Mi Salvaje Prometido

Capítulo 3. Еn la carreta

Capítulo 3. Еn la carreta

— Todo es en vano – de pronto oí una voz desde la oscuridad.

En la carreta había rendijas, y el sol se filtraba un poco a través de ellas. Cuando mis ojos se acostumbraron lo suficiente, distinguí los contornos de dos personas que estaban sentadas en el suelo, en la esquina de la carreta. Tal vez eran chicas como yo, que imprudentemente habían salido de casa en el Día del Encuentro.

— El bogl no hace caso de lágrimas ni de ruegos —continuó la muchacha cuyo vestido blanqueaba en la penumbra—. Nosotras también lloramos y suplicamos que nos dejaran libres.
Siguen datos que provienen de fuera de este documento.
- Galnt3: single-cell sequencing (PMID 30069046)
- Galnt6: single-cell sequencing (PMID 30069046)
- Get1: reported as Wrb; single-cell sequencing (PMID 30069046)
- Gga1: single-cell sequencing (PMID 30069046)
- Gipc2: single-cell sequencing (PMID 30069044, 30069046)
- Glipr1: single-cell sequencing (PMID 30069044, 30069046)
- Gm11992: single-cell sequencing (PMID 30069046)
- Gm12346: single-cell sequencing (PMID 30069046)
- Gm13450: single-cell sequencing (PMID 30069046)
- Gm16165: single-cell sequencing (PMID 30069046)
- Gm5511 (predicted gene 5511): single-cell sequencing (PMID 30069046)
- Gm973: single-cell sequencing (PMID 30069044, 30069046)
- Gns: single-cell sequencing (PMID 30069046)
- Gosr2: single-cell sequencing (PMID 30069046)
- Gpr155: single-cell sequencing (PMID 30069046)
- Gramd2a: single-cell sequencing (PMID 30069046)
- Grb14: single-cell sequencing (PMID 30069046)
- Grhl2: single-cell sequencing (PMID 30069046)
- Gsn: single-cell sequencing (PMID 30069046)
- Gtf2b: single-cell sequencing (PMID 30069046)
- Gtsf1l: single-cell sequencing (PMID 30069044, 30069046)
- Gys1: single-cell sequencing (PMID 30069046)
- Hdc: single-cell sequencing (PMID 30069044, 30069046)
- Hdgfl2 (HDGF like 2): reported as Hdgfrp2; single-cell sequencing (PMID 30069046)
- Hipk1: single-cell sequencing (PMID 30069046)
- Hipk3: single-cell sequencing (PMID 30069046)
- Hltf: single-cell sequencing (PMID 30069046)
- Hoatz: reported as 4833427G06Rik; single-cell sequencing (PMID 30069044, 30069046)
- Hsp90aa1: single-cell sequencing (PMID 30069044, 30069046)
- Hspa2: single-cell sequencing (PMID 30069046)
- Hspa4l: single-cell sequencing (PMID 30069046)
- Hsph1: single-cell sequencing (PMID 30069044, 30069046)
- Hydin: single-cell sequencing (PMID 30069044, 30069046)
- Ids: single-cell sequencing (PMID 30069046)
- Ifi35: single-cell sequencing (PMID 30069046)

Cell type: Ciliated cell, Trachea
Cell Ontology: CL:0000064
Papers: A revised airway epithelial hierarchy includes CFTR-expressing ionocytes. Nature 2018 (PMID 30069044) | A single-cell atlas of the airway epithelium reveals the CFTR-rich pulmonary ionocyte. Nature 2018 (PMID 30069046)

Solo se ríe.

— No es el bogl quien se ríe —dijo en voz baja la segunda muchacha, vestida con algo oscuro, claramente no un vestido, quizá pantalones y una túnica, como yo—. Es el cochero en el pescante quien lo incita y carcajea. Asqueroso miserable.

— ¿Llevan mucho aquí? ¿Cómo llegaron? —pregunté, acomodándome un poco, porque las ruedas de la carreta repiquetearon contra algo montañoso y desigual; comenzó a sacudirnos con fuerza, y a nosotras tres nos lanzaba de un lado al otro.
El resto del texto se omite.